## What is required
Return every line of the listing, exactly as it reads.

## Supplied material

Leucocyte adhesion defect
Homo sapiens, Enrichr library Rare Diseases GeneRIF ARCHS4 Predictions

Set type: genes associated with a disease
Resource: https://www.ncbi.nlm.nih.gov/gene/about-generif

Genes (200):
ABTB1, ADA2, ADAM8, ADCY7, ADGRE2, ADGRE5, AKNA, ALOX5, AMPD3, ANXA11, AOAH, AP5B1, APOBR, ARAP1, ARHGAP27, ARHGAP30, ARHGAP4, ARHGAP45, ARHGEF1, ARHGEF2, ARPC1B, ARRB2, BCL3, C5AR1, CAPZB,
CASP4, CCR1, CCR5, CD4, CD53, CD68, CDC42SE1, CEBPB, CFP, CHST11, CORO1A, COTL1, CSF2RB, CSK, CTDSP1, CTSA, CTSS, CTSZ, CYBA, CYBB, CYTH1, CYTH4, DOCK2, EFHD2, EHBP1L1,
EHD1, ELF4, ELL, EMILIN2, EVI2B, FCER1G, FERMT3, FGR, FMNL1, FOSL2, FURIN, GBP2, GMIP, GNAI2, GPSM3, GRK2, GRK6, GRN, HCK, HCLS1, HK3, HLA-A, HLA-B, HLA-E, IFNGR2,
IGF2R, IL10RA, IL17RA, IL4R, IL6R, IRF5, ISY1-RAB43, ITGAX, KLF13, LAPTM5, LCP1, LCP2, LGALS9, LILRA6, LILRB2, LILRB3, LITAF, LRP10, LRRC25, LSP1, LYN, MAN2B1, MAP2K3, MAP3K3, MAPKAPK2,
MCL1, MGAT1, MOB3A, MOB3C, MPEG1, MSN, MVP, MYD88, MYO1F, MYO1G, MYO9B, NADK, NBEAL2, NCF1, NCF1B, NCF1C, NCF2, NCF4, NCKAP1L, NFAM1, NFKB2, NINJ1, NLRC5, NOD2, NPL,
OGFR, OSCAR, PARP10, PIK3AP1, PIK3CD, PIK3R5, PILRA, PLAUR, PLCB2, PLEKHO1, PLEKHO2, PPM1M, PPP1R18, PRKCD, PSAP, PTAFR, PTPN6, PTPRJ, RAB35, RAC2, RAPGEF1, RASA3, RASSF5, RELB, RHOG,
RIN3, RNF19B, RPS6KA1, SBNO2, SECTM1, SH3BP1, SHKBP1, SIGLEC9, SIPA1, SIRPA, SLC15A3, SLC43A2, SMAP2, SPI1, SQOR, STAT6, STK40, STX11, STXBP2, SUN2, TAGLN2, TAP1, TBXAS1, TCIRG1, TGFB1,
THEMIS2, TICAM1, TLN1, TLR2, TLR8, TMBIM1, TMEM127, TNFAIP2, TNFRSF14, TNFRSF1B, TNIP1, TRIM25, TYK2, TYMP, TYROBP, UNC13D, UNC93B1, VASP, VAV1, VSIR, WAS, WDR1, WIPF1, ZC3H12A, ZYX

## Result of this exercise
Leucocyte adhesion defect
Homo sapiens, Enrichr library Rare Diseases GeneRIF ARCHS4 Predictions

Set type: genes associated with a disease
Resource: https://www.ncbi.nlm.nih.gov/gene/about-generif

Genes (200):
ABTB1, ADA2, ADAM8, ADCY7, ADGRE2, ADGRE5, AKNA, ALOX5, AMPD3, ANXA11, AOAH, AP5B1, APOBR, ARAP1, ARHGAP27, ARHGAP30, ARHGAP4, ARHGAP45, ARHGEF1, ARHGEF2, ARPC1B, ARRB2, BCL3, C5AR1, CAPZB,
CASP4, CCR1, CCR5, CD4, CD53, CD68, CDC42SE1, CEBPB, CFP, CHST11, CORO1A, COTL1, CSF2RB, CSK, CTDSP1, CTSA, CTSS, CTSZ, CYBA, CYBB, CYTH1, CYTH4, DOCK2, EFHD2, EHBP1L1,
EHD1, ELF4, ELL, EMILIN2, EVI2B, FCER1G, FERMT3, FGR, FMNL1, FOSL2, FURIN, GBP2, GMIP, GNAI2, GPSM3, GRK2, GRK6, GRN, HCK, HCLS1, HK3, HLA-A, HLA-B, HLA-E, IFNGR2,
IGF2R, IL10RA, IL17RA, IL4R, IL6R, IRF5, ISY1-RAB43, ITGAX, KLF13, LAPTM5, LCP1, LCP2, LGALS9, LILRA6, LILRB2, LILRB3, LITAF, LRP10, LRRC25, LSP1, LYN, MAN2B1, MAP2K3, MAP3K3, MAPKAPK2,
MCL1, MGAT1, MOB3A, MOB3C, MPEG1, MSN, MVP, MYD88, MYO1F, MYO1G, MYO9B, NADK, NBEAL2, NCF1, NCF1B, NCF1C, NCF2, NCF4, NCKAP1L, NFAM1, NFKB2, NINJ1, NLRC5, NOD2, NPL,
OGFR, OSCAR, PARP10, PIK3AP1, PIK3CD, PIK3R5, PILRA, PLAUR, PLCB2, PLEKHO1, PLEKHO2, PPM1M, PPP1R18, PRKCD, PSAP, PTAFR, PTPN6, PTPRJ, RAB35, RAC2, RAPGEF1, RASA3, RASSF5, RELB, RHOG,
RIN3, RNF19B, RPS6KA1, SBNO2, SECTM1, SH3BP1, SHKBP1, SIGLEC9, SIPA1, SIRPA, SLC15A3, SLC43A2, SMAP2, SPI1, SQOR, STAT6, STK40, STX11, STXBP2, SUN2, TAGLN2, TAP1, TBXAS1, TCIRG1, TGFB1,
THEMIS2, TICAM1, TLN1, TLR2, TLR8, TMBIM1, TMEM127, TNFAIP2, TNFRSF14, TNFRSF1B, TNIP1, TRIM25, TYK2, TYMP, TYROBP, UNC13D, UNC93B1, VASP, VAV1, VSIR, WAS, WDR1, WIPF1, ZC3H12A, ZYX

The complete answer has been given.